■ TASK TO COMPLETE ■
The line with "7. Pyridoxine phosphate", the line with "De novo pyrimidine", and all lines between them in the material below: return these exactly, and no others.

■ SUPPLIED MATERIAL ■
Pathway: Biosynthesis of cofactors - Plesiomonas shigelloides (part 2 of 2)
KEGG pathway pshi01240
Organism: Plesiomonas shigelloides (Prokaryotes > Bacteria > Enterobacteria > Plesiomonas)
Only part of this genome's gene assignments is listed here.

Pyridoxal phosphate biosynthesis, erythrose-4P => pyridoxal-P (module M00124, complete in this genome)
7. Pyridoxine phosphate => Pyridoxal phosphate. Pyridoxine phosphate + Oxygen <=> Hydrogen peroxide + Pyridoxal phosphate (R00278, EC 1.4.3.5). Catalysed by pyridoxamine 5'-phosphate oxidase: pdxH (SAMEA2665130_0513).

De novo pyrimidine biosynthesis, glutamine (+ PRPP) => UMP (module M00051, complete in this genome)
1. L-Glutamine => Carbamoyl phosphate. 2 ATP + L-Glutamine + HCO3- + H2O <=> 2 ADP + Orthophosphate + L-Glutamate + Carbamoyl phosphate (R00575, EC 6.3.5.5). Catalysed by carbamoyl-phosphate synthase large subunit: carB (SAMEA2665130_2577); carbamoyl-phosphate synthase small subunit: carA (SAMEA2665130_2578).
2. Carbamoyl phosphate => N-Carbamoyl-L-aspartate. Carbamoyl phosphate + L-Aspartate <=> Orthophosphate + N-Carbamoyl-L-aspartate (R01397, EC 2.1.3.2). Catalysed by aspartate carbamoyltransferase catalytic subunit: pyrB (SAMEA2665130_0479); aspartate carbamoyltransferase regulatory subunit: pyrI (SAMEA2665130_0478).
3. N-Carbamoyl-L-aspartate => (S)-Dihydroorotate. (S)-Dihydroorotate + H2O <=> N-Carbamoyl-L-aspartate (R01993, EC 3.5.2.3). Catalysed by dihydroorotase: allB (SAMEA2665130_1837).
4. (S)-Dihydroorotate => Orotate. (S)-Dihydroorotate + Quinone <=> Orotate + Hydroquinone (R01868, EC 1.3.5.2). Catalysed by dihydroorotate dehydrogenase: pyrD (SAMEA2665130_1943).
5. Orotate + 5-Phospho-alpha-D-ribose 1-diphosphate => Orotidine 5'-phosphate. Orotidine 5'-phosphate + Diphosphate <=> Orotate + 5-Phospho-alpha-D-ribose 1-diphosphate (R01870, EC 2.4.2.10). Catalysed by orotate phosphoribosyltransferase: pyrE (SAMEA2665130_2907).
6. Orotidine 5'-phosphate => UMP. Orotidine 5'-phosphate <=> UMP + CO2 (R00965, EC 4.1.1.23). Catalysed by orotidine-5'-phosphate decarboxylase: pyrF (SAMEA2665130_1979).

Pyrimidine ribonucleotide biosynthesis, UMP => UDP/UTP,CDP/CTP (module M00052, complete in this genome)
1. UMP <=> UDP. ATP + UMP <=> ADP + UDP (R00158, EC 2.7.4.22). Catalysed by uridylate kinase: pyrH (SAMEA2665130_2488).
2. UDP <=> UTP. ATP + UDP <=> ADP + UTP (R00156, EC 2.7.4.6). Catalysed by nucleoside-diphosphate kinase: ndk (SAMEA2665130_0573).
3. UTP => CTP. ATP + UTP + Ammonia <=> ADP + Orthophosphate + CTP (R00571, EC 6.3.4.2). Catalysed by CTP synthase: pyrG (SAMEA2665130_2350). Alternatively: ATP + UTP + L-Glutamine + H2O <=> ADP + Orthophosphate + CTP + L-Glutamate (R00573, EC 6.3.4.2). Catalysed by CTP synthase: pyrG.
4. CTP <=> CDP. ATP + CDP <=> ADP + CTP (R00570, EC 2.7.4.6). Catalysed by nucleoside-diphosphate kinase: ndk.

■ OUTPUT OF THE EXERCISE ■
7. Pyridoxine phosphate => Pyridoxal phosphate. Pyridoxine phosphate + Oxygen <=> Hydrogen peroxide + Pyridoxal phosphate (R00278, EC 1.4.3.5). Catalysed by pyridoxamine 5'-phosphate oxidase: pdxH (SAMEA2665130_0513).

De novo pyrimidine biosynthesis, glutamine (+ PRPP) => UMP (module M00051, complete in this genome)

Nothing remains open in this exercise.